Out-Law News | 25 Apr 2014 | 10:28 am | 3 min. read
In its judgment, the court upheld claims brought by Weller on behalf of his children for misuse of private information and infringement of the Data Protection Act (DPA). It said that there was no public interest justifying the publication of the photographs by Mail Online, the website operated by the Daily Mail newspaper.
"In my judgment the balance comes down in favour of finding that [the children's rights] override the [newspaper's rights]," said Mr Justice Dingemans. "These were photographs, showing the expressions on faces of children, on a family afternoon out with their father. Publishing photographs of the children's faces, and the range of emotions that were displayed, and identifying them by surname, was an important engagement of [the children's rights], even though such a publication would have been lawful in California."
"There was no relevant debate of public interest to which the publication of the photographs contributed. The balance of the general interest of having a vigorous and flourishing newspaper industry does not outweigh the interests of the children in this case. I consider that, although the interpretation of the Editors' Code is not for me, this conclusion is consistent with the approach set out in the Editors' Code which recognises that private activities can take place in public, and that editors should not use a parent's position as sole justification for the publication of details of a child's private life," he said.
Associated Newspapers, the parent company of the Daily Mail, said that it planned to appeal the judgment. It had argued that there could be no expectation of privacy given that Weller had discussed the children in interviews and his wife had shared some information on social media. In addition Weller's daughter, Dylan, who was 16 at the time that the photographs were taken, had "modelled for Teen Vogue", it said in a statement.
In its judgment, the High Court first had to establish whether the claim for misuse of private information was valid. If so, it could also uphold the claim for infringement of the DPA. Once it had proved that the Weller family had a reasonable expectation of privacy, the court then had to decide "how the balance should be struck as between the individual's right to privacy on the one hand and the publisher's right to publish on the other". Although it was lawful to take and publish the photographs in California, the court said that this did not prevent the family from "having a reasonable expectation of privacy in relation to their publication in this jurisdiction".

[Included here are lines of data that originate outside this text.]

Ortholog: aminopeptidase S
KEGG ortholog K19702
EC: 3.4.11.24

## Functional classification
* KEGG Orthology (KO) > Brite Hierarchies > Protein families: metabolism > Peptidases and inhibitors
* Enzymes > 3. Hydrolases > 3.4  Acting on peptide bonds (peptidases) > 3.4.11  Aminopeptidases > 3.4.11.24  aminopeptidase S
* Peptidases and inhibitors > Metallo peptidases > Family M28: aminopeptidase Y family

## Cross-references
* COG: COG2234

## References
* Ben-Meir D et al. Specificity of Streptomyces griseus aminopeptidase and modulation of activity by divalent metal ion binding and substitution. Eur J Biochem 212:107-12 (1993) PMID:8444149
Caption: Summary of mitochondrial protein changes in aox1a:rpoTmp under standard growth conditions. A, A customized MapMan image representing various mitochondrial functions is shown. Changes in protein abundance are shown by red (up) or blue (down) squares that are outlined in black, with the corresponding transcripts above. B, Western-blot analysis of selected mitochondrial proteins in aox1a:rpoTmp under standard growth conditions; 15 and 30 μg of purified mitochondrial proteins were isolated from wild-type () and aox1a:rpoTmp plants and probed with antibodies as indicated. Representative proteins from various functional groups were examined, and example outputs are shown for Tom40 representing protein import components and AOX from the alternative respiratory pathway, NAD9 (complex I), and COXII (complex IV). *, Proteins were also detected in the quantitative proteomic analysis, and the fold changes in the mutant are indicated. WT, Wild type; TOM, translocase of the outer membrane; SAM, sorting and assembly machinery of the outer membrane; Misc OM, miscellaneous outer membrane proteins; BCS1, cytochrome bc1 synthesis; cyt C, cytochrome c; UCP, uncoupling protein; VDAC, voltage-dependent anion channel; Pol, polymerase.
Paper: Decreasing Electron Flux through the Cytochrome and/or Alternative Respiratory Pathways Triggers Common and Distinct Cellular Responses Dependent on Growth Conditions. Kristina Kühn, et al. Plant Physiol. 2015 Jan;167(1):228-250. PMC4281006, Figure 8
Pathway figure: Summary of mitochondrial protein changes in aox1a:rpoTmp under standard growth conditions
ANXA9: innate immunity interactions
Curated in InnateDB. Organism: Homo sapiens.

- APP interacts with ANXA9 (physical association). protein array, PMID 21832049
TUT7: pathway-derived functional interactions
Reactome functional interaction network. Organism: Homo sapiens.

- TUT7 acts on [catalysis] EIF4A1, EIF4A2, EIF4A3, EIF4B, EIF4E, EIF4G1, PABPC1, PAIP1.
Reaction: tetracosanoyl-CoA (MNXM1104012) + diphosphate (MNXM11) + AMP (MNXM728294) = tetracosanoate (MNXM3297) + ATP (MNXM3) + CoA (MNXM727276)
Mass and charge balanced.
Compounds:
- tetracosanoyl-CoA (MNXM1104012; chebi:65052), C45H78N7O17P3S, charge -4, SMILES CCCCCCCCCCCCCCCCCCCCCCCC(=O)SCCNC(=O)CCNC(=O)[C@H](O)C(C)(C)COP(=O)([O-])OP(=O)([O-])OC[C@H]1O[C@@H](N2C=NC3=C2N=CN=C3N)[C@H](O)[C@@H]1OP(=O)([O-])[O-]
- diphosphate (MNXM11; chebi:33019), HO7P2, charge -3, SMILES [H]OP(=O)([O-])OP(=O)([O-])[O-]
- AMP (MNXM728294; chebi:456215), C10H12N5O7P, charge -2, SMILES NC1=NC=NC2=C1N=CN2[C@@H]1O[C@H](COP(=O)([O-])[O-])[C@@H](O)[C@H]1O
- tetracosanoate (MNXM3297; chebi:31014), C24H47O2, charge -1, SMILES CCCCCCCCCCCCCCCCCCCCCCCC(=O)[O-]
- ATP (MNXM3; chebi:30616), C10H12N5O13P3, charge -4, SMILES NC1=NC=NC2=C1N=CN2[C@@H]1O[C@H](COP(=O)([O-])OP(=O)([O-])OP(=O)([O-])[O-])[C@@H](O)[C@H]1O
- CoA (MNXM727276; chebi:57287), C21H32N7O16P3S, charge -4, SMILES CC(C)(COP(=O)([O-])OP(=O)([O-])OC[C@H]1O[C@@H](N2C=NC3=C2N=CN=C3N)[C@H](O)[C@@H]1OP(=O)([O-])[O-])[C@@H](O)C(=O)NCCC(=O)NCCS

The same reaction in each source database:
- BiGG: AMP C10H12N5O7P + Diphosphate + Lignocericyl coenzyme A = ATP C10H12N5O13P3 + Coenzyme A + Lignoceric acid
- BiGG: AMP C10H12N5O7P + Diphosphate + Tetracosanoyl CoA   n C240CoA  C45H78N7O17P3S = ATP C10H12N5O13P3 + Coenzyme A + Lignoceric acid
- BiGG: Tetracosanoyl CoA   n C240CoA  C45H78N7O17P3S + AMP C10H12N5O7P + Diphosphate = Coenzyme A + ATP C10H12N5O13P3 + Lignoceric acid
- Rhea: tetracosanoate + ATP + CoA = tetracosanoyl-CoA + AMP + diphosphate
- ModelSEED: ATP + CoA + tetracosanoate = PPi + AMP + H+ + Lignoceroyl-CoA
- VMH: ATP + Coenzyme A + lignocerate => AMP + Diphosphate + tetracosanoyl-CoA  (n-C24:0CoA)

Names: Fatty-acid--CoA ligase; Fatty-Acid- Coenzyme A Ligase; Long chain acyl-CoA synthetase (24:0); Long-Chain-Fatty-Acid Coenzyme A Ligase; fatty-acid--CoA ligase (n-C24:0), peroxisomal; FACOAL240p; fatty-acid--CoA ligase (n-C24:0)

Source identifiers: BiGG FACOAL240, BiGG FACOAL240_1, BiGG FACOAL_C240_x, BiGG HMR_2977, Rhea 33639, ModelSEED rxn09446, VMH FACOAL240, VMH HMR_2977
MetaNetX MNXR191031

The judge then went on to consider what damages should be awarded to the children, including whether it was appropriate to award "aggravated" damages given the circumstances of the case. Under the DPA, an individual can seek compensation from the data controller for damage caused by the processing of personal data in breach of an obligation found in the Act. If damage is caused, the compensation can take account of any associated distress.
Ultimately, the three children were awarded a total of £10,000 damages for misuse of private information, based on the publication of their facial features and the actual immediate embarrassment suffered by Dylan. However, aggravated damages were not considered appropriate. The judge did not grant an injunction against Mail Online as there was no evidence to suggest that it would publish the photographs again.
"There have been a few judgments outside of the media landscape, but it is still very difficult for claimants to establish that they have suffered an actual loss," said privacy law expert Lore Leitner of Pinsent Masons, the law firm behind Out-Law.com. "The idea here is that it is conceivable that outside the media context businesses could be exposed to liability for misuse of personal data, as opposed to merely regulatory fines. Assessing damage, however, is difficult for claimants."
"If damage is caused, the compensation can take account of any associated distress. Compensation for distress alone is possible in relation to the special purposes of journalism, art or literature. However, in certain situations, these purposes will be exempt from the Act and the right to compensation cannot be exercised. The scope of this exemption was discussed in the Naomi Campbell case, where it was decided that the exemption for journalistic material applied and Campbell's claim for compensation failed. The opposite was true in the Hello! case, where Michael Douglas and Catherine Zeta-Jones were awarded £14,600," she said.